=== DATA LISTING ===
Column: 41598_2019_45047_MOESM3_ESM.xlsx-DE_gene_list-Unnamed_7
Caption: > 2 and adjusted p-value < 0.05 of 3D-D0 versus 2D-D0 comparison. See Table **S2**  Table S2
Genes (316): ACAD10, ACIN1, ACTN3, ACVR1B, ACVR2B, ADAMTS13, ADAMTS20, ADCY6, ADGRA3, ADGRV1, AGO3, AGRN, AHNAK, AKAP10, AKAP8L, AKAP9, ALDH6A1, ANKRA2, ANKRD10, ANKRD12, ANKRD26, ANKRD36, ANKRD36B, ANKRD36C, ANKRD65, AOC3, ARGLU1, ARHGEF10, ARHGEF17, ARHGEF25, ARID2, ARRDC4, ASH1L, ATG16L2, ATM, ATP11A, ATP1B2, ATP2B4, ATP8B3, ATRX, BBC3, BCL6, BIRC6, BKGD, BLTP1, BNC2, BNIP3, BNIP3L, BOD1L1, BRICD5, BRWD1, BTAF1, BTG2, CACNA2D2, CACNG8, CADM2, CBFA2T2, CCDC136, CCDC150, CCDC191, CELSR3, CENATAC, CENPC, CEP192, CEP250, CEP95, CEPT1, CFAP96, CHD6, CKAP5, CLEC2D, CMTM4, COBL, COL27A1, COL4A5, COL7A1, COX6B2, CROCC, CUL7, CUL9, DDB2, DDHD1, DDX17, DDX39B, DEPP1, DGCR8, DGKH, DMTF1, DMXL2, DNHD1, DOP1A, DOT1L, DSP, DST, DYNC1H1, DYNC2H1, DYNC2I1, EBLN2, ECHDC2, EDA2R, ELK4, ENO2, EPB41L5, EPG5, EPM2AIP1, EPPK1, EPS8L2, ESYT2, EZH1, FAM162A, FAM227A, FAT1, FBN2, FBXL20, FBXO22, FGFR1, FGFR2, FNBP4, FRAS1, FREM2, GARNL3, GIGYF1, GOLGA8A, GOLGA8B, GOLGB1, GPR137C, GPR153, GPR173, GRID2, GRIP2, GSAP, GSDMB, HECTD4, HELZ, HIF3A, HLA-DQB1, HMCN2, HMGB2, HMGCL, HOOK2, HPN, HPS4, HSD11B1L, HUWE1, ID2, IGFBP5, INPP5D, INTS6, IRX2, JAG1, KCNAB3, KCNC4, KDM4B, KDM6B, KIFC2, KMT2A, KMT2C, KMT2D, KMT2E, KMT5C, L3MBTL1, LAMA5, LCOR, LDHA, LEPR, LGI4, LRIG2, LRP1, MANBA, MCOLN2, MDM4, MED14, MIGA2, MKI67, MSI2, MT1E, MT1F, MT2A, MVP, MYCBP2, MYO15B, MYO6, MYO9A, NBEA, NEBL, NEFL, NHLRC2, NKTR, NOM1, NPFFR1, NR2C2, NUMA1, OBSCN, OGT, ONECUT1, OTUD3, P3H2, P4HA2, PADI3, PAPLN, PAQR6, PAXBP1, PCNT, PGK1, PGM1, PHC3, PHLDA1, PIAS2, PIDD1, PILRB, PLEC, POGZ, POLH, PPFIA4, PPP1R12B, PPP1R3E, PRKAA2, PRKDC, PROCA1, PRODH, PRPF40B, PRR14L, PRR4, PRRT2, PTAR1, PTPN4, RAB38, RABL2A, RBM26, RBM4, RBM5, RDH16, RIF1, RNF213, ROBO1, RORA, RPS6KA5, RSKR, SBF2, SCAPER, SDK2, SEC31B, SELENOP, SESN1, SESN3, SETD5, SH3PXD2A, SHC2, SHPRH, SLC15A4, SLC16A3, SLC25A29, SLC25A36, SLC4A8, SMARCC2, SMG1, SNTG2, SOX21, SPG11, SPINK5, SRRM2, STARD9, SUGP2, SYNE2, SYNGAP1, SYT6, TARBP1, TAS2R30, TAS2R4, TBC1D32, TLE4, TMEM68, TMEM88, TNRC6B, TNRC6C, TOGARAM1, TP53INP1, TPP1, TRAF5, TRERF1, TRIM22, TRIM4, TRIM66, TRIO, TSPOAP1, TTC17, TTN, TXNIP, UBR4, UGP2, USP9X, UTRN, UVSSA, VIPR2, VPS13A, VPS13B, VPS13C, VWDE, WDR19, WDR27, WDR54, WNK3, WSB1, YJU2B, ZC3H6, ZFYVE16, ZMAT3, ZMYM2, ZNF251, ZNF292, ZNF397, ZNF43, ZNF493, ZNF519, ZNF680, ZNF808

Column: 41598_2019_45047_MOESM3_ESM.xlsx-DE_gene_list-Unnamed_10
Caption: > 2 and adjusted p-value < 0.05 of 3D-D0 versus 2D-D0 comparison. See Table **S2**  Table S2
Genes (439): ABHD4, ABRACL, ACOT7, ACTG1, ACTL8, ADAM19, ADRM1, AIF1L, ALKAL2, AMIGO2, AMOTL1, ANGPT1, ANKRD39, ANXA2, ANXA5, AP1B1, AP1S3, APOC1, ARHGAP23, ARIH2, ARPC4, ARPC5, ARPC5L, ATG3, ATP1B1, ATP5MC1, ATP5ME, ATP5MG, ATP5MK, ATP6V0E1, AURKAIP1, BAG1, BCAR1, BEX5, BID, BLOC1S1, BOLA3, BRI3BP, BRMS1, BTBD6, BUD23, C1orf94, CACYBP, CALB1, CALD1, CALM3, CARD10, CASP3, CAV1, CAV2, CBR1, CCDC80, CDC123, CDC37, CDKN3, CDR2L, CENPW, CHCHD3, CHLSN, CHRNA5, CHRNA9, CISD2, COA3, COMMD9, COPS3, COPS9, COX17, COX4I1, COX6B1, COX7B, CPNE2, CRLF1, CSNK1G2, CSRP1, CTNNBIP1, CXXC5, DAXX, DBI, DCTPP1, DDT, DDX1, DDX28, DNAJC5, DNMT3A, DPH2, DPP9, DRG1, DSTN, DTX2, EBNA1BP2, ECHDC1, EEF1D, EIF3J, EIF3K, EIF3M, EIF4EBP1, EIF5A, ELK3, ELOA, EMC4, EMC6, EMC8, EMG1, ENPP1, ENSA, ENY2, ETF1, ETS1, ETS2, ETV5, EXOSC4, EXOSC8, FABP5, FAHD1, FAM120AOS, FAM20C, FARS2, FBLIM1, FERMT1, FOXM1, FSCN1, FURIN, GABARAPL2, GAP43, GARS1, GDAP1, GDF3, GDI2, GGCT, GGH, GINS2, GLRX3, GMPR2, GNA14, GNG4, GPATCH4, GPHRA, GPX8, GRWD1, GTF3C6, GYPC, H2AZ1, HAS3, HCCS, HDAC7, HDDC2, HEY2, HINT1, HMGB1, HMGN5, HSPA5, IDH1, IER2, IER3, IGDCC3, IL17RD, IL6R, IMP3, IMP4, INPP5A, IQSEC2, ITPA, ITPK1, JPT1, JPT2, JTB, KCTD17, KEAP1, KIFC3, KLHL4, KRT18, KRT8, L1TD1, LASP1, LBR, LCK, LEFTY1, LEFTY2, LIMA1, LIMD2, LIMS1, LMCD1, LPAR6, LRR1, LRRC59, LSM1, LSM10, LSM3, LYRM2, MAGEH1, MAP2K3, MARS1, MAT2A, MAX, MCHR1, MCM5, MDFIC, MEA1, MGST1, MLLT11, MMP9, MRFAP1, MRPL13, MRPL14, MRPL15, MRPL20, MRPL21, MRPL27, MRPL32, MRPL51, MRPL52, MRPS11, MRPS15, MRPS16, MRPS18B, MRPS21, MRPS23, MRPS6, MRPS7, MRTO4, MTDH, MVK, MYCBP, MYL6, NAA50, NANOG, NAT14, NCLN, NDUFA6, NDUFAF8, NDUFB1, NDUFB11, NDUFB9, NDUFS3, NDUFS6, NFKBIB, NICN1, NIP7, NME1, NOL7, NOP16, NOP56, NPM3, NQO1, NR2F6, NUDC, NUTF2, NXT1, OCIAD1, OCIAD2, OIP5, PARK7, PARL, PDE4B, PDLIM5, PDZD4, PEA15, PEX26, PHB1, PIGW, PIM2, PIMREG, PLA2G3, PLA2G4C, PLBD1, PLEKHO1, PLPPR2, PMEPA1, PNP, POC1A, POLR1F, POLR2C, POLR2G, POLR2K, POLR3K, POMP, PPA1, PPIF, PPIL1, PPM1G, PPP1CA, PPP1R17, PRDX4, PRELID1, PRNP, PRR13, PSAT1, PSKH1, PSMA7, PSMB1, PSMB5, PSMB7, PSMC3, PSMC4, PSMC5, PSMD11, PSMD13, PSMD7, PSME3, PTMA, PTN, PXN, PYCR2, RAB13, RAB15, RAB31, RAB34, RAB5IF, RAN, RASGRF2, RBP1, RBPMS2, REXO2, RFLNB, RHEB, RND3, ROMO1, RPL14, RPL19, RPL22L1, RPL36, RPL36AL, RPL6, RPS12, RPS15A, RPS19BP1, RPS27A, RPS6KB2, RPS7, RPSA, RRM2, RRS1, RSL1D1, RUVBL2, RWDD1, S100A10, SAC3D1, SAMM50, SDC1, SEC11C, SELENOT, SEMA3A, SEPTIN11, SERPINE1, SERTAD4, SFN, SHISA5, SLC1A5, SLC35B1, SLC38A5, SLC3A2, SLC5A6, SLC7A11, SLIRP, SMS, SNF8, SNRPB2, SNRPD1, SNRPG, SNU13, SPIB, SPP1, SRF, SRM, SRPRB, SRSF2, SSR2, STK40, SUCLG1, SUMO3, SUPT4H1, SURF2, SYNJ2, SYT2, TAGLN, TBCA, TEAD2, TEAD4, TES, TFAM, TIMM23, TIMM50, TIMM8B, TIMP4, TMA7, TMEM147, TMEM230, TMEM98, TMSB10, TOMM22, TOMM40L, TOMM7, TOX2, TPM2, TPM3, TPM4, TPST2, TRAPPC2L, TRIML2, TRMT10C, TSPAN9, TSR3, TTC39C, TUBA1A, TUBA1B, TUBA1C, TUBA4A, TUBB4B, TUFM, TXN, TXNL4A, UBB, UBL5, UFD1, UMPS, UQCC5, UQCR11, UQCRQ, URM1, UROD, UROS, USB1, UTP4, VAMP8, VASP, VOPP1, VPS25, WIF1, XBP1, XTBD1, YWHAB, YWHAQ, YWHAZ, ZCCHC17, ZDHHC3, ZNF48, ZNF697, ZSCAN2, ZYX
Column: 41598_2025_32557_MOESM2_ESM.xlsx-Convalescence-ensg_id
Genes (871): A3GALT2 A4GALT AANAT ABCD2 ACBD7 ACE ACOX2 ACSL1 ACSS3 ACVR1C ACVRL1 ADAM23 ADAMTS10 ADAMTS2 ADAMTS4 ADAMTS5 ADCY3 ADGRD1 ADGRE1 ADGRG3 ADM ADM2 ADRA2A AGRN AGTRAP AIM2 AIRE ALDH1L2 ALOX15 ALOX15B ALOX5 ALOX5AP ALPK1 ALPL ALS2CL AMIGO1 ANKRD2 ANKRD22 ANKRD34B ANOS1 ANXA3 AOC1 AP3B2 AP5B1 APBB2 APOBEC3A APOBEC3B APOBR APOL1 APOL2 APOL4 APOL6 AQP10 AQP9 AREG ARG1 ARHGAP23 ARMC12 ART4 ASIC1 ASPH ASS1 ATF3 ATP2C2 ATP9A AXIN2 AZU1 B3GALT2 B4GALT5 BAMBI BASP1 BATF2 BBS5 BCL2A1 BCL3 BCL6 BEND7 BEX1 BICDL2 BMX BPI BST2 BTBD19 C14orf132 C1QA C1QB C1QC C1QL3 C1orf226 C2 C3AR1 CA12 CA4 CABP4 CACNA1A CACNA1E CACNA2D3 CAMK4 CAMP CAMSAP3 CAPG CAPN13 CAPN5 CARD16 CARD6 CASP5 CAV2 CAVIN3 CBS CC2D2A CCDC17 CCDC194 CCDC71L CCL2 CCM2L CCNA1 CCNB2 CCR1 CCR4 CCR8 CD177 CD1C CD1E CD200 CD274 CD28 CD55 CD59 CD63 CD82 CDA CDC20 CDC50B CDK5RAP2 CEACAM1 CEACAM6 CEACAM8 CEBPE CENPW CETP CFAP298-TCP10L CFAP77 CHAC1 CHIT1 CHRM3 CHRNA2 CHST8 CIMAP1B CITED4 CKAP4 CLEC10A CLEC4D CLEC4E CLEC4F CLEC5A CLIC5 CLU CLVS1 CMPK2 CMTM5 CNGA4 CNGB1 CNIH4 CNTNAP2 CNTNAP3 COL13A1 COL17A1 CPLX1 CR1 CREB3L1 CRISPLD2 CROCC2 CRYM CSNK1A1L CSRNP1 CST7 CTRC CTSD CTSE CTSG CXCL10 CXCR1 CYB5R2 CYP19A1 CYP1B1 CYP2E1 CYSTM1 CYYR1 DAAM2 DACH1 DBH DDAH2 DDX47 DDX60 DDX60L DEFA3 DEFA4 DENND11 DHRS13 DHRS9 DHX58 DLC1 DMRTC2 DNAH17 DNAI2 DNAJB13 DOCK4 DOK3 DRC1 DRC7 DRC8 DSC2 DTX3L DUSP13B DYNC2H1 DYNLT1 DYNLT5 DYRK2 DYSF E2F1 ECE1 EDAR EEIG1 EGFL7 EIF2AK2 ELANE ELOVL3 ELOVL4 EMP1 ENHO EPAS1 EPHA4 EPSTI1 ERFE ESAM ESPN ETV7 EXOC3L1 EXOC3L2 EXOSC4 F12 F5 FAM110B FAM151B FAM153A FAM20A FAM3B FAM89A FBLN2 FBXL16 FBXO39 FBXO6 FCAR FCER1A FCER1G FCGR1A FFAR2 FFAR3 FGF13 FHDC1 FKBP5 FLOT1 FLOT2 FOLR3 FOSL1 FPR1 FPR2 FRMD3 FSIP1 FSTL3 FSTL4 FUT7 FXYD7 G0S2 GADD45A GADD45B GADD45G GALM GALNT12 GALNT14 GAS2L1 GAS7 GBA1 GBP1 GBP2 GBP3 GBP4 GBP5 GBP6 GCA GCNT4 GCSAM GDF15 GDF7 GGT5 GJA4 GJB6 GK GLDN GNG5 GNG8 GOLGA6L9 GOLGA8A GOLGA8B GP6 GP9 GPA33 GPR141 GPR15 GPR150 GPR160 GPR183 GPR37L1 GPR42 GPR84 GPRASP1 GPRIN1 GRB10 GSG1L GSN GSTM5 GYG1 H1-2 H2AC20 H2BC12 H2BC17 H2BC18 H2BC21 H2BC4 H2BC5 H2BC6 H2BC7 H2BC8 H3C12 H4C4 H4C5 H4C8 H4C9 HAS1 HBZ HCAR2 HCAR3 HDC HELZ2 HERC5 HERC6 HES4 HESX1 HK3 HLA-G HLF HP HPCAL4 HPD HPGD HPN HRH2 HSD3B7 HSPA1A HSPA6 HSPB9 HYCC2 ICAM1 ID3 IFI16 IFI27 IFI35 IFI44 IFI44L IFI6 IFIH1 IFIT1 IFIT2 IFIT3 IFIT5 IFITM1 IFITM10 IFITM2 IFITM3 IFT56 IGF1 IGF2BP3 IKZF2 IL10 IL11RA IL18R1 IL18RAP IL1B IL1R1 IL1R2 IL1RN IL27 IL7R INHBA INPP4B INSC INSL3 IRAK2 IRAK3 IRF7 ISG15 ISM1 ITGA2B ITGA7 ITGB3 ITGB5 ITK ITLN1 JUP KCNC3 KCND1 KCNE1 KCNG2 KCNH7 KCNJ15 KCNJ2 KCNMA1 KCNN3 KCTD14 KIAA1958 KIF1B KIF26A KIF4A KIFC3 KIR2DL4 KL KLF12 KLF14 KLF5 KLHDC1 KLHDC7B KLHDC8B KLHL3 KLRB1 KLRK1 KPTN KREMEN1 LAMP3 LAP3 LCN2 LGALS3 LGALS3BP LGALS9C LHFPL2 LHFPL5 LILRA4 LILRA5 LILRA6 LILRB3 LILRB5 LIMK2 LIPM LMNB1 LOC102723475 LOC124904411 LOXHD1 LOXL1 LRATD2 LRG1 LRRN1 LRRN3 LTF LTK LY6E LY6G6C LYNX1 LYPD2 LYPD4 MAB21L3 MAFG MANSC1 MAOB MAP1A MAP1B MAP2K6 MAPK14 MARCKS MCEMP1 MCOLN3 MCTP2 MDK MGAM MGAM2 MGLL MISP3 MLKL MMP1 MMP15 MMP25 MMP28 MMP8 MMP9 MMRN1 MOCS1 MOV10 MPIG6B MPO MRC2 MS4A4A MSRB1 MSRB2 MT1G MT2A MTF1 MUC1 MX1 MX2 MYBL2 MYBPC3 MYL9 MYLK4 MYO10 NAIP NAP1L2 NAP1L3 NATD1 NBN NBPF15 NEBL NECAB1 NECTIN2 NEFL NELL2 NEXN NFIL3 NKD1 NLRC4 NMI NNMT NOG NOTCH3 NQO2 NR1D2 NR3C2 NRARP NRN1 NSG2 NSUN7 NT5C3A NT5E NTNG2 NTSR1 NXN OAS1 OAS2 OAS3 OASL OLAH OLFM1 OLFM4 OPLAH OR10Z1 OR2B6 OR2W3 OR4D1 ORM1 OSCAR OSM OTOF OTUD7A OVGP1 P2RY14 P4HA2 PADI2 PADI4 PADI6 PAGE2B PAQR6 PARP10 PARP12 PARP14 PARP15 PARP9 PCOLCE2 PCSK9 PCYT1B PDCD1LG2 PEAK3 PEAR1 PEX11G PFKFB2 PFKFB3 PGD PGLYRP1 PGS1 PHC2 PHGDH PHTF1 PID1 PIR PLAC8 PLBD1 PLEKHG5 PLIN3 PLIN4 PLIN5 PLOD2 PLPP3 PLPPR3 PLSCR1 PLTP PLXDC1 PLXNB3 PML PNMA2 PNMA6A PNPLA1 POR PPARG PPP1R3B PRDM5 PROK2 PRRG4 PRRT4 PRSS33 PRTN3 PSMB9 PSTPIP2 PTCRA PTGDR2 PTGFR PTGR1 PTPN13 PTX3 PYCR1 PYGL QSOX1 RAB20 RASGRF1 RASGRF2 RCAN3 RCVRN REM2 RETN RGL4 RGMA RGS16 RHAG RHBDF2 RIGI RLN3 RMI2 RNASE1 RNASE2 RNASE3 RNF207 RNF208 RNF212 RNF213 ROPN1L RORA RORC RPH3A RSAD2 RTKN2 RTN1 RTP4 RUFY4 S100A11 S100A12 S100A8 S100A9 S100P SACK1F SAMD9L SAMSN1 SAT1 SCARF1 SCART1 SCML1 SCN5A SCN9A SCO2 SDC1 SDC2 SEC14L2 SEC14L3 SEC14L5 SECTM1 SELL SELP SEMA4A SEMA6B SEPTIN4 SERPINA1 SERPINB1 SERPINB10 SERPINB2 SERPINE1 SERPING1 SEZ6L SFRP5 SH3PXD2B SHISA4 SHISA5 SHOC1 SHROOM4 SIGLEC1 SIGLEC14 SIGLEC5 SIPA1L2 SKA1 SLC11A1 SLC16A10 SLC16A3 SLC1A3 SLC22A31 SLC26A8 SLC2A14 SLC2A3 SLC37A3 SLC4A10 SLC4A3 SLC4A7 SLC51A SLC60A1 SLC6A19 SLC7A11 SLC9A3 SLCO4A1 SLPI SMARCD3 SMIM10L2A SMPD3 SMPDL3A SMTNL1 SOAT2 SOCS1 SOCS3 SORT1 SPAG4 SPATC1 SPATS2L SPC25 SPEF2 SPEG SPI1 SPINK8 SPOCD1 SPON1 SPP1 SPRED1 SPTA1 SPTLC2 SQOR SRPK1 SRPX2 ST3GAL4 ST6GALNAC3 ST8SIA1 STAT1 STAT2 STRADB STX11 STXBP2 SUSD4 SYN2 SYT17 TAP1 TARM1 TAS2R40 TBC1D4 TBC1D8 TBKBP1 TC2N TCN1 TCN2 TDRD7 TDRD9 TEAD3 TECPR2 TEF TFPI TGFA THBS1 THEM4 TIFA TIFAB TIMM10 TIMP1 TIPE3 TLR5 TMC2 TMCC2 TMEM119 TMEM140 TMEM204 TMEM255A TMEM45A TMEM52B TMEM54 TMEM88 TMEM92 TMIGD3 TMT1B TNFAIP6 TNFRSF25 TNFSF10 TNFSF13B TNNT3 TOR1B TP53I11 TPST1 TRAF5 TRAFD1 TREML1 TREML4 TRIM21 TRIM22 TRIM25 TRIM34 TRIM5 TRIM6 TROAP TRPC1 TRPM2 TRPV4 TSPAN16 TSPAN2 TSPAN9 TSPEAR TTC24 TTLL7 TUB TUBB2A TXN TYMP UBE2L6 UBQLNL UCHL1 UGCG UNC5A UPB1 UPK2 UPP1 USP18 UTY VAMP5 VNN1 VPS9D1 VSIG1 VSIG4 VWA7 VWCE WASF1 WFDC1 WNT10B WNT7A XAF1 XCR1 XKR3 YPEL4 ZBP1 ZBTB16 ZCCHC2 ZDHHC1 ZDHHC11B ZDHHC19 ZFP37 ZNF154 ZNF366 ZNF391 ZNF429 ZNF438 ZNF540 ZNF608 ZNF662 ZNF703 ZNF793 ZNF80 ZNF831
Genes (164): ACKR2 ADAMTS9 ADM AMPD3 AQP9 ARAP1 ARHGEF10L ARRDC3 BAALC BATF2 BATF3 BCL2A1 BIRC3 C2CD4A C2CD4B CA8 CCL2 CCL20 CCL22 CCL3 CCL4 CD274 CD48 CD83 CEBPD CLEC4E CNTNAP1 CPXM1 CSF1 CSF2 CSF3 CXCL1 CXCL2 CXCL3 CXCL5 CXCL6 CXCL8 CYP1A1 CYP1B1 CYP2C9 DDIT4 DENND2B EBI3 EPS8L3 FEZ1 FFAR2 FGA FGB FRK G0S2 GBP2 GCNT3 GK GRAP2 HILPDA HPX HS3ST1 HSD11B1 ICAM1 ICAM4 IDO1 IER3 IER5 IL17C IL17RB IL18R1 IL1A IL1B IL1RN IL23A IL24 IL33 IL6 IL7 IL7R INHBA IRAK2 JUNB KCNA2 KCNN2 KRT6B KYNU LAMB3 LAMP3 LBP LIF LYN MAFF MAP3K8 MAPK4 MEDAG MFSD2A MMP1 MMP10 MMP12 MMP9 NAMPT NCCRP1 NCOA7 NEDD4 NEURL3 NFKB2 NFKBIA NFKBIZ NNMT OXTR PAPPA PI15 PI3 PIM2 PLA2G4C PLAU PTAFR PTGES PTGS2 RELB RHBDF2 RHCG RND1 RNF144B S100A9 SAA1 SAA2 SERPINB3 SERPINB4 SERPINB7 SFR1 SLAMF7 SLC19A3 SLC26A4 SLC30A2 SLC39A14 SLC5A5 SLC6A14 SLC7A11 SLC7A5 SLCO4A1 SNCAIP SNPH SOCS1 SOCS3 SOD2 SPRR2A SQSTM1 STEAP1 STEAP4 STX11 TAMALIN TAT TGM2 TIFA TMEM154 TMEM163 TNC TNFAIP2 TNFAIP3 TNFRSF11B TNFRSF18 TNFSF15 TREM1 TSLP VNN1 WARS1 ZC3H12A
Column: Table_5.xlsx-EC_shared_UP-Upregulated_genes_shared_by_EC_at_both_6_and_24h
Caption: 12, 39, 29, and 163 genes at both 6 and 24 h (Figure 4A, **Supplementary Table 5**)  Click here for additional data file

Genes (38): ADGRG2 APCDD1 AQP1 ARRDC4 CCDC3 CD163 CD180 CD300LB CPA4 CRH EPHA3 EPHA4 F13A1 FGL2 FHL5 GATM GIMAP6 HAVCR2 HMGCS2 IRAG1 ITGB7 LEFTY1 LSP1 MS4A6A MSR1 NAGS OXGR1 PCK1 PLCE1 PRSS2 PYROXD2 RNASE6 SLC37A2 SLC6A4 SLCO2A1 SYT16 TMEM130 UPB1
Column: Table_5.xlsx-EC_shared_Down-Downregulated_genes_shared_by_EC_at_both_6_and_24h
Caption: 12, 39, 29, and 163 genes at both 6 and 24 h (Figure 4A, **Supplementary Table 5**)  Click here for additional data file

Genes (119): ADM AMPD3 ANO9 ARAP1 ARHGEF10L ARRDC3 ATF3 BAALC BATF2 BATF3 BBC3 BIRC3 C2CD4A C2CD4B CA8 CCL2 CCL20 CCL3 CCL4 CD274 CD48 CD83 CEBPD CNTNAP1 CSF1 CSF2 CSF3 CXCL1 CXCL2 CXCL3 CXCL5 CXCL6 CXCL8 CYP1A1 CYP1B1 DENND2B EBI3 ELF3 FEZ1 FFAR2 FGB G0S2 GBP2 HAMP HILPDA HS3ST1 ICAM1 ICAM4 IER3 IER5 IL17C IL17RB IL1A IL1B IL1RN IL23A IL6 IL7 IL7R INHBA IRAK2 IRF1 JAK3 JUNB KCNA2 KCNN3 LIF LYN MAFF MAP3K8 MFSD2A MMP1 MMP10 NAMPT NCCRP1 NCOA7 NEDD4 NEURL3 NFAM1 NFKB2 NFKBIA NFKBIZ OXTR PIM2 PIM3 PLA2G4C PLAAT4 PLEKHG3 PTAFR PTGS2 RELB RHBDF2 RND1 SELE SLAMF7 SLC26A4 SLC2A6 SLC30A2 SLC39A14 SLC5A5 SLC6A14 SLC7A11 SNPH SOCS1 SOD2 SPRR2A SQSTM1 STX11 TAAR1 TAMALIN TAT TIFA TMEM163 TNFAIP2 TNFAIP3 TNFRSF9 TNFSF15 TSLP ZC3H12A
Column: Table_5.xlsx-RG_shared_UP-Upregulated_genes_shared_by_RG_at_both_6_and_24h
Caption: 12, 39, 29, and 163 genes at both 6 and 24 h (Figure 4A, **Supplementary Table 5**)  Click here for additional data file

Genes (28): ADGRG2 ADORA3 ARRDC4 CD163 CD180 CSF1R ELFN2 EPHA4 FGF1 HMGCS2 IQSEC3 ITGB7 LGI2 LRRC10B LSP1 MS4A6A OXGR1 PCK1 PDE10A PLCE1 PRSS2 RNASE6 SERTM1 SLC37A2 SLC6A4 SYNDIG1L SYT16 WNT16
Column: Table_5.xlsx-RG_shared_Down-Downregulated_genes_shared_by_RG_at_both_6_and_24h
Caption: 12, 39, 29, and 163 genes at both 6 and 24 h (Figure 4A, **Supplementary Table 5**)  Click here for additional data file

=== WORK TO COMPLETE ===
Every line in the records above that contains the word "xlsx" is to be copied out.

=== WRITTEN REPLY ===
Column: 41598_2019_45047_MOESM3_ESM.xlsx-DE_gene_list-Unnamed_7
Column: 41598_2019_45047_MOESM3_ESM.xlsx-DE_gene_list-Unnamed_10
Column: 41598_2025_32557_MOESM2_ESM.xlsx-Convalescence-ensg_id
Column: Table_5.xlsx-EC_shared_UP-Upregulated_genes_shared_by_EC_at_both_6_and_24h
Column: Table_5.xlsx-EC_shared_Down-Downregulated_genes_shared_by_EC_at_both_6_and_24h
Column: Table_5.xlsx-RG_shared_UP-Upregulated_genes_shared_by_RG_at_both_6_and_24h
Column: Table_5.xlsx-RG_shared_Down-Downregulated_genes_shared_by_RG_at_both_6_and_24h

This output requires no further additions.